Xconomy Forum: Healthcare’s Punctuated Equilibrium

Xconomy Innovation at Biotech's EpicenterLast week we had the pleasure of speaking at the Xconomy Forum: Innovation at Biotech’s Epicenter. It was only fitting that this meeting be hosted in the burgeoning biotech neighborhood of San Francisco’s Mission Bay, the latest urban biotech core to spring up in the Bay Area, the birthplace of modern biotechnology.

The opening Keynote was presented by UCSF’s Chancellor, Sam Hawgood, who argued that the collision between technological sciences and the advancement in big data and medicine has positioned healthcare for a new era in punctuated equilibrium. Hawgood argued that in order to take advantage of this exciting era, the life science and healthcare community must capitalize on partnerships, both public and private, openly sharing data and collaborating on projects. We were humbled that DNAnexus was mentioned by the Chancellor for our contribution to clinical cancer care with UCSF.  As we look to 2015, we are prepared for this disruptive change, with collaborative and scalable technologies that enable researchers to work together, share ideas and data, and tackle some of the most exciting opportunities in human health.

Our CMO, Dr. David Shaywitz, played moderator and panelist for the forum’s discussion on big data for big (and small) biopharma, stacked with a very talented and seasoned group of industry leaders: Gini Deshpande, CEO for NuMedii, Dongliang Ge, Director of Bioinformatics for Gilead Sciences, and Rick Morrison, CEO for Comprehend Systems. This group took on challenging questions, like “What is the key blocker to getting pharma to adopt an agile Silicon Valley mindset?” Deshpande noted that applying genomics to drug discovery seemed a bit aspirational to some skeptics at the moment. Morrison argued that it’s hard to break old habits: The Silicon Valley philosophy of “move fast and break things” doesn’t work in medicine — it’s people’s lives at stake if “things break,” he noted.

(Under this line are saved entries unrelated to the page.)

IMP biosynthesis via de novo pathway in Sphingomonas horti

Class: Purine metabolism. Proteins placed by automatic annotation (unreviewed entries).

Sub-pathway: IMP from 5-formamido-1-(5-phospho-D-ribosyl)imidazole-4-carboxamide
Step 1 of 1: IMP cyclohydrolase (EC 3.5.4.10); phosphoribosylaminoimidazolecarboxamide formyltransferase (EC 2.1.2.3). Genes: purH (GON01_15540, A0A6I4J4S5)
  IMP + H2O = 5-formamido-1-(5-phospho-D-ribosyl)imidazole-4-carboxamide [RHEA:18445]
  (6R)-10-formyltetrahydrofolate + 5-amino-1-(5-phospho-beta-D-ribosyl)imidazole-4-carboxamide = 5-formamido-1-(5-phospho-D-ribosyl)imidazole-4-carboxamide + (6S)-5,6,7,8-tetrahydrofolate [RHEA:22192]

Sub-pathway: N(1)-(5-phospho-D-ribosyl)glycinamide from 5-phospho-alpha-D-ribose 1-diphosphate
Step 1 of 2: amidophosphoribosyltransferase (EC 2.4.2.14). Genes: purF (GON01_16155, A0A6I4J546)
  5-phospho-beta-D-ribosylamine + L-glutamate + diphosphate = 5-phospho-alpha-D-ribose 1-diphosphate + L-glutamine + H2O [RHEA:14905]
Step 2 of 2: phosphoribosylamine--glycine ligase (EC 6.3.4.13). Genes: purD (GON01_14910, A0A6I4J8S9)
  5-phospho-beta-D-ribosylamine + glycine + ATP = N(1)-(5-phospho-beta-D-ribosyl)glycinamide + ADP + phosphate + H(+) [RHEA:17453]

Sub-pathway: N(2)-formyl-N(1)-(5-phospho-D-ribosyl)glycinamide from N(1)-(5-phospho-D-ribosyl)glycinamide (10-formyl THF route)
Step 1 of 1: phosphoribosylglycinamide formyltransferase 1 (EC 2.1.2.2). Genes: purN (GON01_10125, A0A6I4J120)
  N(1)-(5-phospho-beta-D-ribosyl)glycinamide + (6R)-10-formyltetrahydrofolate = N(2)-formyl-N(1)-(5-phospho-beta-D-ribosyl)glycinamide + (6S)-5,6,7,8-tetrahydrofolate + H(+) [RHEA:15053]

Sub-pathway: 5-amino-1-(5-phospho-D-ribosyl)imidazole from N(2)-formyl-N(1)-(5-phospho-D-ribosyl)glycinamide
Step 1 of 2: phosphoribosylformylglycinamidine synthase (EC 6.3.5.3). Genes: purL (GON01_12270, A0A6I4J380), purS (GON01_12615, A0A6I4J3T4)
  N(2)-formyl-N(1)-(5-phospho-beta-D-ribosyl)glycinamide + L-glutamine + ATP + H2O = 2-formamido-N(1)-(5-O-phospho-beta-D-ribosyl)acetamidine + L-glutamate + ADP + phosphate + H(+) [RHEA:17129]
Step 1 of 2: phosphoribosylformylglycinamidine synthase (EC 6.3.5.3); glutaminase (EC 3.5.1.2). Genes: purQ (GON01_12620, A0A6I4J3E8)
  N(2)-formyl-N(1)-(5-phospho-beta-D-ribosyl)glycinamide + L-glutamine + ATP + H2O = 2-formamido-N(1)-(5-O-phospho-beta-D-ribosyl)acetamidine + L-glutamate + ADP + phosphate + H(+) [RHEA:17129]
  L-glutamine + H2O = L-glutamate + NH4(+) [RHEA:15889]
Step 2 of 2: phosphoribosylformylglycinamidine cyclo-ligase (EC 6.3.3.1). Genes: purM (GON01_10120, A0A6I4J2J7)
  2-formamido-N(1)-(5-O-phospho-beta-D-ribosyl)acetamidine + ATP = 5-amino-1-(5-phospho-beta-D-ribosyl)imidazole + ADP + phosphate + H(+) [RHEA:23032]

Sub-pathway: 5-amino-1-(5-phospho-D-ribosyl)imidazole-4-carboxylate from 5-amino-1-(5-phospho-D-ribosyl)imidazole (N5-CAIR route)
Step 1 of 2: 5-(carboxyamino)imidazole ribonucleotide synthase (EC 6.3.4.18). Genes: purK (GON01_15820, A0A6I4J984)
  5-amino-1-(5-phospho-beta-D-ribosyl)imidazole + hydrogencarbonate + ATP = 5-carboxyamino-1-(5-phospho-D-ribosyl)imidazole + ADP + phosphate + 2 H(+) [RHEA:19317]
Step 2 of 2: 5-(carboxyamino)imidazole ribonucleotide mutase (EC 5.4.99.18). Genes: purE (GON01_15825, A0A6I4J3R8)
  5-carboxyamino-1-(5-phospho-D-ribosyl)imidazole + H(+) = 5-amino-1-(5-phospho-D-ribosyl)imidazole-4-carboxylate [RHEA:13193]

Sub-pathway: 5-amino-1-(5-phospho-D-ribosyl)imidazole-4-carboxamide from 5-amino-1-(5-phospho-D-ribosyl)imidazole-4-carboxylate
Step 1 of 2: phosphoribosylaminoimidazolesuccinocarboxamide synthase (EC 6.3.2.6). Genes: purC (GON01_12590, A0A6I4J3W0)
  5-amino-1-(5-phospho-D-ribosyl)imidazole-4-carboxylate + L-aspartate + ATP = (2S)-2-[5-amino-1-(5-phospho-beta-D-ribosyl)imidazole-4-carboxamido]succinate + ADP + phosphate + 2 H(+) [RHEA:22628]
Step 2 of 2: adenylosuccinate lyase (EC 4.3.2.2). Genes: GON01_01535 (A0A6I4IX05)
  N(6)-(1,2-dicarboxyethyl)-AMP = fumarate + AMP [RHEA:16853]
  (2S)-2-[5-amino-1-(5-phospho-beta-D-ribosyl)imidazole-4-carboxamido]succinate = 5-amino-1-(5-phospho-beta-D-ribosyl)imidazole-4-carboxamide + fumarate [RHEA:23920]

Sub-pathway: formate from 10-formyl-5,6,7,8-tetrahydrofolate
Step 1 of 1: formyltetrahydrofolate deformylase (EC 3.5.1.10). Genes: purU (GON01_16455, A0A6I4J4W5)
  (6R)-10-formyltetrahydrofolate + H2O = (6S)-5,6,7,8-tetrahydrofolate + formate + H(+) [RHEA:19833]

As expected, there was considerable enthusiasm expressed for leveraging large data sets and smart algorithms to generate verifiable novel insights and new therapies. A thoughtful audience member asked whether the field has gotten out over its skis, and wondered whether drug development has truly been impacted by big data.  Shaywitz cited the example of PCSK9-based therapies as one example of  where big data – and specifically “happy genomics”, which he has written extensively about here and here – may lead.  Right now there are lipid-lowering drugs in late-stage development by Amgen and Regeneron/Sanofi, which came about through genomic studies of the gene PCSK9.

Ge, of Gilead Sciences, also offered another example: Dr. Lukas Wartman, a cancer researcher at Washington University in Saint Louis  fell ill to the very disease he was studying. When standard chemotherapy treatments failed him, Wartman and colleagues sequenced his genome, and discovered a gene called FLT3 was being expressed at a much higher level than in healthy individuals. Using a drug-gene interaction database, they found a drug, Sutenet, normally used to in kidney cancer that targets a “hyperactive” FLT3 gene.

The story of Dr. Lukas Wartman really speaks to us at DNAnexus. Eventually we envision a world where it’s routine to sequence the tumor and genome of every patient and produce a clinical report indicating what drugs best target the cancer. Or better yet, a routine non-invasive blood test will catch cancer in its earliest stages, and clinicians will prescribe effective, individualized therapies right away to knock the cancer out. But for now, we are deeply engaged in the discussion around genomics in the clinic and providing the technological backbone that enables various research partnerships through sharing and management of data and tools around large volumes of sequencing data to discover novel insights. By making it easier, and in many cases feasible, to work with genomic data, pharmaceutical companies and their collaborators (both medical centers and, critically, the patients themselves) can benefit from the power of genomics and use this knowledge to drive drug discovery and deliver new medicines to benefit patients.